# Task goal
Scan the entries for "Enterococcus". Every line that holds it is to be copied.

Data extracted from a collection

One subsystem of model (Naufal-Alif28/KPN_GENRE), a genome-scale metabolic model of Klebsiella pneumoniae subsp. pneumoniae MGH 78578: 24 reactions and 10 genes.
The model file names no subsystems; reactions are grouped by the subsystem or pathway that their identifiers have in BiGG, VMH, KEGG or MetaCyc.

- 2 Phosphatidylglycerol (dioctadec-11-enoyl, n-C18:1) → Cardiolipin (tetraoctadec-11-enoyl, n-C18:1) + Glycerol in the periplasm. Cardiolipin synthase (periplasmic, n-C18:1), encoded by cls or ybhO.
- 2 Phosphatidylglycerol (dihexadecanoyl, n-C16:0) → Cardiolipin (tetrahexadecanoyl, n-C16:0) + Glycerol in the periplasm. Cardiolipin synthase (periplasmic, n-C16:0), encoded by ybhO or cls.
- 2 Phosphatidylglycerol (dihexadec-9-enoyl, n-C16:1) → Cardiolipin (tetrahexadec-9-enoyl, n-C16:1) + Glycerol in the periplasm. Cardiolipin synthase (periplasmic, n-C16:1), encoded by ybhO or cls.
- Glycerol 3-phosphate + Palmitoyl-ACP (n-C16:0ACP) → 1-hexadecanoyl-sn-glycerol 3-phosphate + Acyl carrier protein in the cytosol. Glycerol-3-phosphate acyltransferase (C16:0) (EC 2.3.1.15), encoded by plsB.
- 1-hexadecanoyl-sn-glycerol 3-phosphate + Palmitoyl-ACP (n-C16:0ACP) → Acyl carrier protein + 1,2-dihexadecanoyl-sn-glycerol 3-phosphate in the cytosol. 1-hexadecanoyl-sn-glycerol 3-phosphate O-acyltransferase (n-C16:0) (EC 2.3.1.51), encoded by plsC.
- CTP C9H12N3O14P3 + H+ + 1,2-dihexadecanoyl-sn-glycerol 3-phosphate → CDP-1,2-dihexadecanoylglycerol + Diphosphate in the cytosol. CDP-diacylglycerol synthetase (n-C16:0) (EC 2.7.7.41), encoded by cdsA.
- CDP-1,2-dihexadecanoylglycerol + Glycerol 3-phosphate → CMP C9H12N3O8P + H+ + Phosphatidylglycerophosphate (dihexadecanoyl, n-C16:0) in the cytosol. Phosphatidylglycerol synthase (n-C16:0) (EC 2.7.8.5), encoded by pgsA.
- H2O + Phosphatidylglycerophosphate (dihexadecanoyl, n-C16:0) → Phosphatidylglycerol (dihexadecanoyl, n-C16:0) + Phosphate in the cytosol. Phosphatidylglycerol phosphate phosphatase (n-C16:0) (EC 3.1.3.27), encoded by pgpB or pgpA.
- CDP-1,2-dihexadecanoylglycerol + L-Serine → CMP C9H12N3O8P + H+ + Phosphatidylserine (dihexadecanoyl, n-C16:0) in the cytosol. Phosphatidylserine syntase (n-C16:0) (EC 2.7.8.8), encoded by pssA.
- H+ + Phosphatidylserine (dihexadecanoyl, n-C16:0) → CO2 + Phosphatidylethanolamine (dihexadecanoyl, n-C16:0) in the cytosol. Phosphatidylserine decarboxylase (n-C16:0) (EC 4.1.1.65), encoded by psd.
- Glycerol 3-phosphate + Cis-hexadec-9-enoyl-[acyl-carrier protein] (n-C16:1) → 1-hexadec-9-enoyl-sn-glycerol 3-phosphate + Acyl carrier protein in the cytosol. Glycerol-3-phosphate acyltransferase (C16:1) (EC 2.3.1.15), encoded by plsB.
- 1-hexadec-9-enoyl-sn-glycerol 3-phosphate + Cis-hexadec-9-enoyl-[acyl-carrier protein] (n-C16:1) → Acyl carrier protein + 1,2-dihexadec-9-enoyl-sn-glycerol 3-phosphate in the cytosol. 1-hexadec-7-enoyl-sn-glycerol 3-phosphate O-acyltransferase (n-C16:1) (EC 2.3.1.51), encoded by plsC.
- CTP C9H12N3O14P3 + H+ + 1,2-dihexadec-9-enoyl-sn-glycerol 3-phosphate → CDP-1,2-dihexadec-9-enoylglycerol + Diphosphate in the cytosol. CDP-diacylglycerol synthetase (n-C16:1) (EC 2.7.7.41), encoded by cdsA.
- CDP-1,2-dihexadec-9-enoylglycerol + Glycerol 3-phosphate → CMP C9H12N3O8P + H+ + Phosphatidylglycerophosphate (dihexadec-9-enoyl, n-C16:1) in the cytosol. Phosphatidylglycerol synthase (n-C16:1) (EC 2.7.8.5), encoded by pgsA.
- H2O + Phosphatidylglycerophosphate (dihexadec-9-enoyl, n-C16:1) → Phosphatidylglycerol (dihexadec-9-enoyl, n-C16:1) + Phosphate in the cytosol. Phosphatidylglycerol phosphate phosphatase (n-C16:1) (EC 3.1.3.27), encoded by pgpB or pgpA.
- CDP-1,2-dihexadec-9-enoylglycerol + L-Serine → CMP C9H12N3O8P + H+ + Phosphatidylserine (dihexadec-9-enoyl, n-C16:1) in the cytosol. Phosphatidylserine syntase (n-C16:1) (EC 2.7.8.8), encoded by pssA.
- H+ + Phosphatidylserine (dihexadec-9-enoyl, n-C16:1) → CO2 + Phosphatidylethanolamine (dihexadec-9enoyl, n-C16:1) in the cytosol. Phosphatidylserine decarboxylase (n-C16:1) (EC 4.1.1.65), encoded by psd.
- Glycerol 3-phosphate + Cis-octadec-11-enoyl-[acyl-carrier protein] (n-C18:1) → 1-octadec-11-enoyl-sn-glycerol 3-phosphate + Acyl carrier protein in the cytosol. Glycerol-3-phosphate acyltransferase (C18:1) (EC 2.3.1.15), encoded by plsB.
- 1-octadec-11-enoyl-sn-glycerol 3-phosphate + Cis-octadec-11-enoyl-[acyl-carrier protein] (n-C18:1) → Acyl carrier protein + 1,2-dioctadec-11-enoyl-sn-glycerol 3-phosphate in the cytosol. 1-octadec-7-enoyl-sn-glycerol 3-phosphate O-acyltransferase (n-C18:1) (EC 2.3.1.51), encoded by plsC.
- CTP C9H12N3O14P3 + H+ + 1,2-dioctadec-11-enoyl-sn-glycerol 3-phosphate → CDP-1,2-dioctadec-11-enoylglycerol + Diphosphate in the cytosol. CDP-diacylglycerol synthetase (n-C18:1) (EC 2.7.7.41), encoded by cdsA.
- CDP-1,2-dioctadec-11-enoylglycerol + Glycerol 3-phosphate → CMP C9H12N3O8P + H+ + Phosphatidylglycerophosphate (dioctadec-11-enoyl, n-C18:1) in the cytosol. Phosphatidylglycerol synthase (n-C18:1) (EC 2.7.8.5), encoded by pgsA.
- H2O + Phosphatidylglycerophosphate (dioctadec-11-enoyl, n-C18:1) → Phosphatidylglycerol (dioctadec-11-enoyl, n-C18:1) + Phosphate in the cytosol. Phosphatidylglycerol phosphate phosphatase (n-C18:1) (EC 3.1.3.27), encoded by pgpB or pgpA.
- CDP-1,2-dioctadec-11-enoylglycerol + L-Serine → CMP C9H12N3O8P + H+ + Phosphatidylserine (dioctadec-11-enoyl, n-C18:1) in the cytosol. Phosphatidylserine syntase (n-C18:1) (EC 2.7.8.8), encoded by pssA.
- H+ + Phosphatidylserine (dioctadec-11-enoyl, n-C18:1) → CO2 + Phosphatidylethanolamine (dioctadec-11-enoyl, n-C18:1) in the cytosol. Phosphatidylserine decarboxylase (n-C18:1) (EC 4.1.1.65), encoded by psd.

Subsystem: Glycerophospholipid metabolism
7916. tscr_ini_TU00491_stab
   RNAP_70 + TU00491_DNA_act + 2 ATP C10H12N5O13P3 + 6 CTP C9H12N3O14P3 + 4 GTP C10H12N5O14P3 + 4 UTP C9H11N2O15P3 -> RpoD_mono_inact + 15 Diphosphate + transcr_ini_TU00491_cplx

7917. tscr_ini_TU00492_stab
   RNAP_70 + TU00492_DNA_act + 2 ATP C10H12N5O13P3 + 3 CTP C9H12N3O14P3 + 6 GTP C10H12N5O14P3 + 5 UTP C9H11N2O15P3 -> RpoD_mono_inact + 15 Diphosphate + transcr_ini_TU00492_cplx

7918. tscr_ini_TU00493_stab
   RNAP_70 + TU00493_DNA_act + 3 ATP C10H12N5O13P3 + 4 CTP C9H12N3O14P3 + 4 GTP C10H12N5O14P3 + 5 UTP C9H11N2O15P3 -> RpoD_mono_inact + 15 Diphosphate + transcr_ini_TU00493_cplx

7919. tscr_ini_TU00494_stab
   RNAP_70 + TU00494_DNA_act + 3 ATP C10H12N5O13P3 + 6 CTP C9H12N3O14P3 + 6 GTP C10H12N5O14P3 + UTP C9H11N2O15P3 -> RpoD_mono_inact + 15 Diphosphate + transcr_ini_TU00494_cplx

7920. tscr_ini_TU00495_stab
   RNAP_70 + TU00495_DNA_act + 3 ATP C10H12N5O13P3 + 3 CTP C9H12N3O14P3 + 6 GTP C10H12N5O14P3 + 4 UTP C9H11N2O15P3 -> RpoD_mono_inact + 15 Diphosphate + transcr_ini_TU00495_cplx

7921. tscr_ini_TU00496_stab
   RNAP_70 + TU00496_DNA_act + 2 ATP C10H12N5O13P3 + 4 CTP C9H12N3O14P3 + 9 GTP C10H12N5O14P3 + UTP C9H11N2O15P3 -> RpoD_mono_inact + 15 Diphosphate + transcr_ini_TU00496_cplx

7922. tscr_ini_TU00497_stab
   RNAP_70 + TU00497_DNA_act + 2 ATP C10H12N5O13P3 + 4 CTP C9H12N3O14P3 + 3 GTP C10H12N5O14P3 + 7 UTP C9H11N2O15P3 -> RpoD_mono_inact + 15 Diphosphate + transcr_ini_TU00497_cplx

7923. tscr_ini_TU00498_stab
   RNAP_70 + TU00498_DNA_act + 2 ATP C10H12N5O13P3 + 4 CTP C9H12N3O14P3 + 3 GTP C10H12N5O14P3 + 7 UTP C9H11N2O15P3 -> RpoD_mono_inact + 15 Diphosphate + transcr_ini_TU00498_cplx

7924. tscr_ini_TU00499_stab
   RNAP_70 + TU00499_DNA_act + 2 ATP C10H12N5O13P3 + 4 CTP C9H12N3O14P3 + 3 GTP C10H12N5O14P3 + 7 UTP C9H11N2O15P3 -> RpoD_mono_inact + 15 Diphosphate + transcr_ini_TU00499_cplx

7925. tscr_ini_TU00500_stab
   RNAP_70 + TU00500_DNA_act + 4 ATP C10H12N5O13P3 + 3 CTP C9H12N3O14P3 + 2 GTP C10H12N5O14P3 + 7 UTP C9H11N2O15P3 -> RpoD_mono_inact + 15 Diphosphate + transcr_ini_TU00500_cplx

7926. tscr_ini_TU00501_stab
   RNAP_70 + TU00501_DNA_act + 3 ATP C10H12N5O13P3 + 5 CTP C9H12N3O14P3 + 5 GTP C10H12N5O14P3 + 3 UTP C9H11N2O15P3 -> RpoD_mono_inact + 15 Diphosphate + transcr_ini_TU00501_cplx

7927. tscr_ini_TU00502_stab
   RNAP_70 + TU00502_DNA_act + 2 ATP C10H12N5O13P3 + 6 CTP C9H12N3O14P3 + 4 GTP C10H12N5O14P3 + 4 UTP C9H11N2O15P3 -> RpoD_mono_inact + 15 Diphosphate + transcr_ini_TU00502_cplx

7928. tscr_ini_TU00503_stab
   RNAP_70 + TU00503_DNA_act + 2 ATP C10H12N5O13P3 + 7 CTP C9H12N3O14P3 + 5 GTP C10H12N5O14P3 + 2 UTP C9H11N2O15P3 -> RpoD_mono_inact + 15 Diphosphate + transcr_ini_TU00503_cplx

7929. tscr_ini_TU00504_stab
   RNAP_70 + TU00504_DNA_act + 3 ATP C10H12N5O13P3 + 5 CTP C9H12N3O14P3 + 4 GTP C10H12N5O14P3 + 4 UTP C9H11N2O15P3 -> RpoD_mono_inact + 15 Diphosphate + transcr_ini_TU00504_cplx

7930. tscr_ini_TU00505_stab
   RNAP_70 + TU00505_DNA_act + 4 ATP C10H12N5O13P3 + 3 CTP C9H12N3O14P3 + 6 GTP C10H12N5O14P3 + 3 UTP C9H11N2O15P3 -> RpoD_mono_inact + 15 Diphosphate + transcr_ini_TU00505_cplx

7931. tscr_ini_TU00506_stab
   RNAP_70 + TU00506_DNA_act + 5 ATP C10H12N5O13P3 + 3 CTP C9H12N3O14P3 + 6 GTP C10H12N5O14P3 + 2 UTP C9H11N2O15P3 -> RpoD_mono_inact + 15 Diphosphate + transcr_ini_TU00506_cplx

7932. tscr_ini_TU00507_stab
   RNAP_70 + TU00507_DNA_act + 3 ATP C10H12N5O13P3 + 4 CTP C9H12N3O14P3 + 5 GTP C10H12N5O14P3 + 4 UTP C9H11N2O15P3 -> RpoD_mono_inact + 15 Diphosphate + transcr_ini_TU00507_cplx

7933. tscr_ini_TU00508_stab
   RNAP_70 + TU00508_DNA_act + 2 ATP C10H12N5O13P3 + 2 CTP C9H12N3O14P3 + 8 GTP C10H12N5O14P3 + 4 UTP C9H11N2O15P3 -> RpoD_mono_inact + 15 Diphosphate + transcr_ini_TU00508_cplx

7934. tscr_ini_TU00509_stab
   RNAP_70 + TU00509_DNA_act + 3 ATP C10H12N5O13P3 + 3 CTP C9H12N3O14P3 + 8 GTP C10H12N5O14P3 + 2 UTP C9H11N2O15P3 -> RpoD_mono_inact + 15 Diphosphate + transcr_ini_TU00509_cplx

7935. tscr_ini_TU00510_stab
   RNAP_70 + TU00510_DNA_act + 2 ATP C10H12N5O13P3 + 2 CTP C9H12N3O14P3 + 8 GTP C10H12N5O14P3 + 4 UTP C9H11N2O15P3 -> RpoD_mono_inact + 15 Diphosphate + transcr_ini_TU00510_cplx

7936. tscr_ini_TU00511
   RNAP_70 + TU00511_DNA_act + ATP C10H12N5O13P3 + 4 CTP C9H12N3O14P3 + 8 GTP C10H12N5O14P3 + 3 UTP C9H11N2O15P3 -> RpoD_mono_inact + 15 Diphosphate + transcr_ini_TU00511_cplx

7937. tscr_elo_TU00511_ini_rho_dep
   GreA_mono + GreB_mono + Mfd_mono + NusA_mono + NusG_mono + Rho_hexa + RpoZ_mono + transcr_ini_TU00511_cplx <-> transcr_elo_TU00511_cplx

7938. tscr_elo_term_TU00511_rho_dep
   144 ATP C10H12N5O13P3 + 147 CTP C9H12N3O14P3 + 135 GTP C10H12N5O14P3 + 3 H2O + transcr_elo_TU00511_cplx + 97 UTP C9H11N2O15P3 -> GreA_mono_inact + GreB_mono_inact + Mfd_mono_inact + NusA_mono_inact + NusG_mono_inact + Rho_hexa_inact + RpoZ_mono_inact + TU00511_DNA_neu + TU00511_mRNA + 3 ADP C10H12N5O10P2 + 3 H+ + hRNAP_inact + 3 Phosphate + 520 Diphosphate
AGORA2 Enterococcus faecalis UAA409: Folate metabolism
Organism: Enterococcus faecalis UAA409
22 reactions and 15 genes.

1. 4-amino-4-deoxychorismate synthase (ADCS), EC 2.6.1.85
   chorismate + L-glutamine → 4-amino-4-deoxychorismate + L-glutamate  (cytosol)

2. 4-aminobenzoate synthase (ADCL), EC 4.1.3.38
   4-amino-4-deoxychorismate → 4-Aminobenzoate + proton + Pyruvate  (cytosol)

3. dihydropteroate synthase (DHPS), EC 2.5.1.15
   2-Amino-4-hydroxy-6-hydroxymethyl-7,8-dihydropteridine + 4-Aminobenzoate → Dihydropteroate + Water  (cytosol)
   Genes: UIU_RS03710

4. dihydrofolate synthase (DHFS), EC 6.3.2.12
   ATP + Dihydropteroate + L-glutamate → ADP + 7,8-Dihydrofolate + proton + hydrogenphosphate  (cytosol)
   Genes: 1158637.3.2352_11_19.peg

5. dihydrofolate reductase (DHFOR2), EC 1.5.1.3
   7,8-Dihydrofolate + Nicotinamide adenine dinucleotide phosphate ⇌ Folate + Nicotinamide adenine dinucleotide phosphate - reduced  (cytosol)
   Genes: UIU_RS10115

6. Dihydrofolate Reductase (DHFR), EC 1.5.1.3
   7,8-Dihydrofolate + proton + Nicotinamide adenine dinucleotide phosphate - reduced ⇌ Nicotinamide adenine dinucleotide phosphate + 5,6,7,8-Tetrahydrofolate  (cytosol)
   Genes: 1158637.3.1321_12.peg or 1158637.3.2511_12.peg

7. TetrahydrofolateL-glutamate gamma-ligase (ADP-forming) (FPGS_tm), EC 6.3.2.17
   ATP + L-glutamate + 5,6,7,8-Tetrahydrofolate → ADP + proton + hydrogenphosphate + Tetrahydrofolyl-[Glu](2)  (cytosol)
   Genes: 1158637.3.2352_11_19.peg

8. Formate-Tetrahydrofolate Ligase (FTHFL), EC 6.3.2.17
   ATP + Formate + 5,6,7,8-Tetrahydrofolate → 10-Formyltetrahydrofolate + ADP + hydrogenphosphate  (cytosol)
   Genes: UIU_RS10810

9. Folylpolyglutamate Synthetase (10Fthf) (FPGS7), EC 6.3.2.17
   10-Formyltetrahydrofolate + ATP + 4 L-glutamate → 10-formyltetrahydrofolate-[Glu](5) + ADP + 3 Water + proton + hydrogenphosphate  (cytosol)
   Genes: UIU_RS15315 and UIU_RS15315

10. Methenyltetrahydrofolate Cyclohydrolase (MTHFC), EC 3.5.4.9
   Water + 5,10-Methenyltetrahydrofolate ⇌ 10-Formyltetrahydrofolate + proton  (cytosol)
   Genes: UIU_RS10810 or (UIU_RS07070 and UIU_RS07070)

11. dihydropteroate synthase (FOLD3), EC 2.5.1.15
   2-Amino-4-hydroxy-6-hydroxymethyl-7,8-dihydropteridine diphosphate + 4-Aminobenzoate → Dihydropteroate + Diphosphate  (cytosol)
   Genes: 1158637.3.36.peg

12. alkaline phosphatase (Dihydroneopterin) (AKP1), EC 3.1.3.1
   7,8-dihydroneopterin 3-triphosphate(4-) + 3 Water → Dihydroneopterin + 2 proton + 3 hydrogenphosphate  (cytosol)
   Genes: UIU_RS05050

13. dihydroneopterin aldolase (DHNPA), EC 4.1.2.25
   Dihydroneopterin → 2-Amino-4-hydroxy-6-hydroxymethyl-7,8-dihydropteridine + glycolaldehyde  (cytosol)
   Genes: 1158637.3.32_7.peg

14. 2-amino-4-hydroxy-6-hydroxymethyldihydropteridine diphosphokinase (HPPK), EC 2.7.6.3
   2-Amino-4-hydroxy-6-hydroxymethyl-7,8-dihydropteridine + ATP → 2-Amino-4-hydroxy-6-hydroxymethyl-7,8-dihydropteridine diphosphate + AMP + proton  (cytosol)
   Genes: 1158637.3.33.peg

15. Meso-diaminopimelate D-dehydrogenase (DAPMDH), EC 1.4.1.16
   meso-2,6-Diaminoheptanedioate + Water + Nicotinamide adenine dinucleotide phosphate ⇌ proton + L-2-Amino-6-oxopimelate + Nicotinamide adenine dinucleotide phosphate - reduced + Ammonium  (cytosol)
   Genes: 1158637.3.1248.peg

16. 5-Formethyltetrahydrofolate Cyclo-Ligase (FTHFCL), EC 6.3.3.2
   5-formyltetrahydrofolate(2-) + ATP → ADP + 5,10-Methenyltetrahydrofolate + hydrogenphosphate  (cytosol)
   Genes: UIU_RS14920

17. Methylenetetrahydrofolate Dehydrogenase (NADP) (MTHFD), EC 1.5.1.5
   5,10-Methylenetetrahydrofolate + Nicotinamide adenine dinucleotide phosphate ⇌ 5,10-Methenyltetrahydrofolate + Nicotinamide adenine dinucleotide phosphate - reduced  (cytosol)
   Genes: UIU_RS07070 and UIU_RS07070

18. methylenetetrahydrofolate reductase NADPH2 (METFR), EC 1.5.1.20
   5-Methyltetrahydrofolate + Nicotinamide adenine dinucleotide phosphate ⇌ 2 proton + 5,10-Methylenetetrahydrofolate + Nicotinamide adenine dinucleotide phosphate - reduced  (cytosol)

19. GTP 7, 8-8, 9-Dihydrolase (r0120), EC 3.5.4.16
   GTP + Water → Formamidopyrimidine nucleoside triphosphate  (cytosol)
   Genes: UIU_RS03700

20. Formamidopyrimidine Nucleoside Triphosphate 7, 8-8, 9-Dihydrolase (r0775), EC 3.5.4.16
   Formamidopyrimidine nucleoside triphosphate + Water → 2,5-Diaminopyrimidine nucleoside triphosphate + Formate + proton  (cytosol)
   Genes: UIU_RS03700

21. GTP 7, 8-8, 9-Dihydrolase (r0777), EC 3.5.4.16
   2,5-Diaminopyrimidine nucleoside triphosphate → 2,5-Diamino-6-(5-triphosphoryl-3,4-trihydroxy-2-oxopentyl)- amino-4-oxopyrimidine  (cytosol)
   Genes: UIU_RS03700

22. 2-Amino-4-Hydroxy-6- (Erythro-1, 2, 3-Trihydroxypropyl) Dihydropteridine Triphosphate 7, 8-8, 9-Dihydrolase (r0708), EC 3.5.4.16
   7,8-dihydroneopterin 3-triphosphate(4-) + Water → 2,5-Diamino-6-(5-triphosphoryl-3,4-trihydroxy-2-oxopentyl)- amino-4-oxopyrimidine  (cytosol)
   Genes: UIU_RS03700

Genes: UIU_RS05050, 1158637.3.1248.peg, UIU_RS10115, 1158637.3.1321_12.peg, 1158637.3.2511_12.peg, 1158637.3.2352_11_19.peg, 1158637.3.32_7.peg, UIU_RS03710, 1158637.3.36.peg, UIU_RS15315, UIU_RS14920, UIU_RS10810, 1158637.3.33.peg, UIU_RS07070, UIU_RS03700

# Answer space
AGORA2 Enterococcus faecalis UAA409: Folate metabolism
Organism: Enterococcus faecalis UAA409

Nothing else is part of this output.